The video above is a 5min 49sec sample from the full installation. The main video screen loops and has 21min duration, the four smaller screens which provide the ambient lighting run 1min static loops. Full screen sequences from the main screen have been cross cut with the documentary video to illustrate the content and imagery in more detail, all these edits are synchronous with the installation as viewers would meet the work.


‘All hail the conquering hero!… The one who was supposed to save us all.’
Halo 5 Guardians

Under a sheet of gunfire and explosions, as rain and thunder thrash the darkened earth, a multitude of heroes descend into the carnage. Colony worlds have been unexpectedly attacked. Chaos has been unleashed by a plague of evil terror as corrupt Governments rely on weaponry and stealth to maintain authority. Human, mechanical and fantasy forces unite and collide in a universe without trust.

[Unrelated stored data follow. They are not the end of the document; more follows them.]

# Bacterial chemotaxis - Enterobacter sp. R4-368
KEGG pathway enr02030
Organism: Enterobacter sp. R4-368 (Prokaryotes > Bacteria > Enterobacteria > Enterobacter)
Class: Cellular Processes > Cell motility

Chemotaxis is the process by which cells sense chemical gradients in their environment and then move towards more favorable conditions. In chemotaxis, events at the receptors control autophosphorylation of the CheA histidine kinase, and the phosphohistidine is the substrate for the response regulator CheY, which catalyzes the transfer of the phosphoryl group to a conserved aspartate. The resulting CheY-P can interact with the switch mechanism in the motor. This interaction causes a change in behavior, such as in direction or speed of rotation of flagella.

Interactions and regulation (reference wiring, genes placed by orthology)
  Key: -> activation, -| inhibition, => induced expression, =| repressed expression, --- binding, -+- dissociation, ..> indirect effect, -/- lost interaction, ... state change.
  H650_05200 [cheA]/H650_09220 [cheA] -> H650_05145 [cheY]/H650_09155 [cheY]; H650_05150 [cheB]/H650_09150 [cheB]; H650_07245 [cheV] (phosphorylation)
  H650_05150 [cheB]/H650_09150 [cheB] -> H650_01615 [mcp] group (H650_01615 [mcp], H650_03310 [mcp], H650_04645 [mcp], H650_05660 [mcp], H650_07810 [mcp], H650_07915 [mcp], H650_09460 [mcp], H650_11465 [mcp], H650_17615 [mcp], H650_21345 [mcp], H650_21545 [mcp], H650_24205 [mcp], H650_03375 [tsr], H650_09250 [tsr], H650_10680 [tsr], H650_17695 [tsr], H650_17800 [tsr], H650_18670 [tsr], H650_01295 [tar], H650_02600 [tar], H650_03725 [tar], H650_05165 [tar], H650_12020 [tar], H650_02295 [trg], H650_08315 [trg], H650_05160 [tap]); H650_02885 [aer]/H650_04660 [aer]/H650_12025 [aer] (demethylation, inhibition)
  H650_02885 [aer]/H650_04660 [aer]/H650_12025 [aer] -> the complex of H650_05195 [cheW]/H650_09215 [cheW] + H650_05200 [cheA]/H650_09220 [cheA]
  H650_01615 [mcp] group -> the complex of H650_05195 [cheW]/H650_09215 [cheW] + H650_05200 [cheA]/H650_09220 [cheA]
  H650_05145 [cheY]/H650_09155 [cheY] ..> the complex of fliN + fliM + fliG
  H650_05145 [cheY]/H650_09155 [cheY] -+- H650_14230 [cheC]
  the complex of fliN + fliM + fliG ..> the complex of H650_05210 [motA]/H650_09230 [motA] + motB/H650_09225 [motB]
  H650_05155 [cheR]/H650_09145 [cheR] -> H650_01615 [mcp] group; H650_02885 [aer]/H650_04660 [aer]/H650_12025 [aer] (methylation, inhibition)
  H650_05140 [cheZ]/H650_09160 [cheZ]/H650_22995 [cheZ] -| H650_05145 [cheY]/H650_09155 [cheY] (dephosphorylation)
  fliN -| H650_05145 [cheY]/H650_09155 [cheY] (dephosphorylation)
  Maltose -> malE
  malE -> H650_01295 [tar] group (H650_01295 [tar], H650_02600 [tar], H650_03725 [tar], H650_05165 [tar], H650_12020 [tar])
  H650_01295 [tar] group -> the complex of H650_05195 [cheW]/H650_09215 [cheW] + H650_05200 [cheA]/H650_09220 [cheA]
  D-Ribose -> H650_15240 [rbsB]/H650_17205 [rbsB]
  H650_15240 [rbsB]/H650_17205 [rbsB] -> H650_02295 [trg]/H650_08315 [trg]
  H650_02295 [trg]/H650_08315 [trg] -> the complex of H650_05195 [cheW]/H650_09215 [cheW] + H650_05200 [cheA]/H650_09220 [cheA]
  D-Galactose -> H650_06520 [mglB]
  H650_06520 [mglB] -> H650_02295 [trg]/H650_08315 [trg]
  Dipeptide -> H650_02405 [dppA]/H650_02565 [dppA]/H650_14135 [dppA]
  H650_02405 [dppA]/H650_02565 [dppA]/H650_14135 [dppA] -> H650_05160 [tap]
  H650_05160 [tap] -> the complex of H650_05195 [cheW]/H650_09215 [cheW] + H650_05200 [cheA]/H650_09220 [cheA]
  Serine -> H650_03375 [tsr] group (H650_03375 [tsr], H650_09250 [tsr], H650_10680 [tsr], H650_17695 [tsr], H650_17800 [tsr], H650_18670 [tsr])
  H650_03375 [tsr] group -> the complex of H650_05195 [cheW]/H650_09215 [cheW] + H650_05200 [cheA]/H650_09220 [cheA]
  L-Aspartate -> H650_01295 [tar] group

Genes
  H650_01615: methyl-accepting chemotaxis protein [K03406]
  H650_03310: chemotaxis protein [K03406]
  H650_04645: chemotaxis protein [K03406]
  H650_05660: membrane protein [K03406]
  H650_07810: chemotaxis protein [K03406]
  H650_07915: chemotaxis protein [K03406]
  H650_09460: methyl-accepting chemotaxis protein [K03406]
  H650_11465: methyl-accepting chemotaxis protein [K03406]
  H650_17615: Tsr [K03406]
  H650_21345: hypothetical protein [K03406]
  H650_21545: methyl-accepting chemotaxis protein [K03406]
  H650_24205: methyl-accepting chemotaxis protein [K03406]
  H650_03375: chemotaxis protein [K05874]
  H650_09250: hypothetical protein [K05874]
  H650_10680: hypothetical protein [K05874]
  H650_17695: methyl-accepting chemotaxis protein [K05874]
  H650_17800: methyl-accepting chemotaxis protein [K05874]
  H650_18670: methyl-accepting chemotaxis protein [K05874]
  H650_01295: chemotaxis protein [K05875]
  H650_02600: Trg [K05875]
  H650_03725: hypothetical protein [K05875]
  H650_05165: methyl-accepting chemotaxis protein [K05875]
  H650_12020: chemotaxis protein [K05875]
  H650_02295: methyl-accepting chemotaxis protein [K05876]
  H650_08315: Tar [K05876]
  H650_05160: methyl-accepting chemotaxis protein [K05877]
  H650_02885: chemotaxis protein [K03776]
  H650_04660: aerotaxis receptor [K03776]
  H650_12025: aerotaxis receptor [K03776]
  malE (H650_16810): sugar ABC transporter substrate-binding protein [K10108]
  H650_15240: D-ribose transporter subunit RbsB [K10439]
  H650_17205: RbsB [K10439]
  H650_06520: methyl-galactoside ABC transporter substrate-binding protein [K10540]
  H650_02405: peptide ABC transporter substrate-binding protein [K12368]
  H650_02565: peptide ABC transporter substrate-binding protein [K12368]
  H650_14135: peptide ABC transporter substrate-binding protein [K12368]
  H650_05200: chemotaxis protein CheA [K03407; EC 2.7.13.3]
  H650_09220: chemotaxis protein CheA [K03407; EC 2.7.13.3]
  H650_05195: purine-binding chemotaxis protein [K03408]
  H650_09215: purine-binding chemotaxis protein [K03408]
  H650_05145: chemotaxis protein CheY [K03413]
  H650_09155: chemotaxis protein CheY [K03413]
  H650_14230: chemotaxis protein CheC [K03410]
  H650_05140: chemotaxis protein CheZ [K03414]
  H650_09160: hypothetical protein [K03414]
  H650_22995: hypothetical protein [K03414]
  H650_05150: chemotaxis protein [K03412; EC 3.1.1.61, 3.5.1.44]
  H650_09150: chemotaxis protein [K03412; EC 3.1.1.61, 3.5.1.44]
  H650_07245: chemotaxis protein CheV [K03415]
  H650_05155: chemotaxis protein CheR [K00575; EC 2.1.1.80]
  H650_09145: chemotaxis protein CheR [K00575; EC 2.1.1.80]
  fliG (H650_05475): flagellar motor switch protein FliG [K02410]
  fliG (H650_09130): flagellar motor switch protein FliG [K02410]
  fliM (H650_05505): flagellar motor switch protein FliM [K02416]
  fliM (H650_09100): flagellar motor switch protein FliM [K02416]
  fliN (H650_05510): flagellar motor switch protein FliN [K02417]
  fliN (H650_09095): flagellar motor switch protein FliN [K02417]
  H650_05210: flagellar motor protein MotA [K02556]
  H650_09230: flagellar motor protein MotA [K02556]
  motB (H650_05205): flagellar motor protein MotB [K02557]
  H650_09225: hypothetical protein [K02557]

Humanity is at stake and the power of love must prevail.

In the distance, amidst the analogue ruins of a fading biosphere, past the weather-worn flags of a once-powerful empire, a monument emerges from the wreckage; an altar to a lost nation – no – to civilisation itself.

But for as long as the wars continue to rage with their unrelenting, glory-seeking heroes and until the power ballads, unfettered in their heart-breaking sincerity, cease to be sung, civilisation will silently, willingly, pleasurably continue to fade to black.


Stepping through sheets of black pvc into a darkened void, a rumble of thunder surrounds you, followed swiftly by a crack of lightning. You can just about make out a screen in the distance, looming overhead and showing only fuzz. As your eyes adjust you see that the floor is strewn with detritus; broken machinery, TV’s, barrels and bike wheels dictate a path onto a mirrored walkway, reflecting an immense structure ahead. As your eyes settle further you make out the outline of a monument; an altar. Bedecked in tin foil the structure reaches imposingly, ridiculously, into a sky of would-be ominous, cartoon-like clouds.

Embedded in the altar, the screen flickers into life and the nightmare begins to unfold.

Clips from video game trailers are cut and spliced into a cacophony of relentless violence, forming a loose but compelling end-of-world narrative. Power ballads intermittently overlay the visual and aural assault, weaving a love story into the homoeroticism and undercutting the hyper masculinity and sexualised images of women with a tongue-in-cheek melodrama. A single coke can carelessly, deliberately, anoints the altar; an altar consecrated to the monetisation of the failed futures of yesterday and the lost dreams of better tomorrows.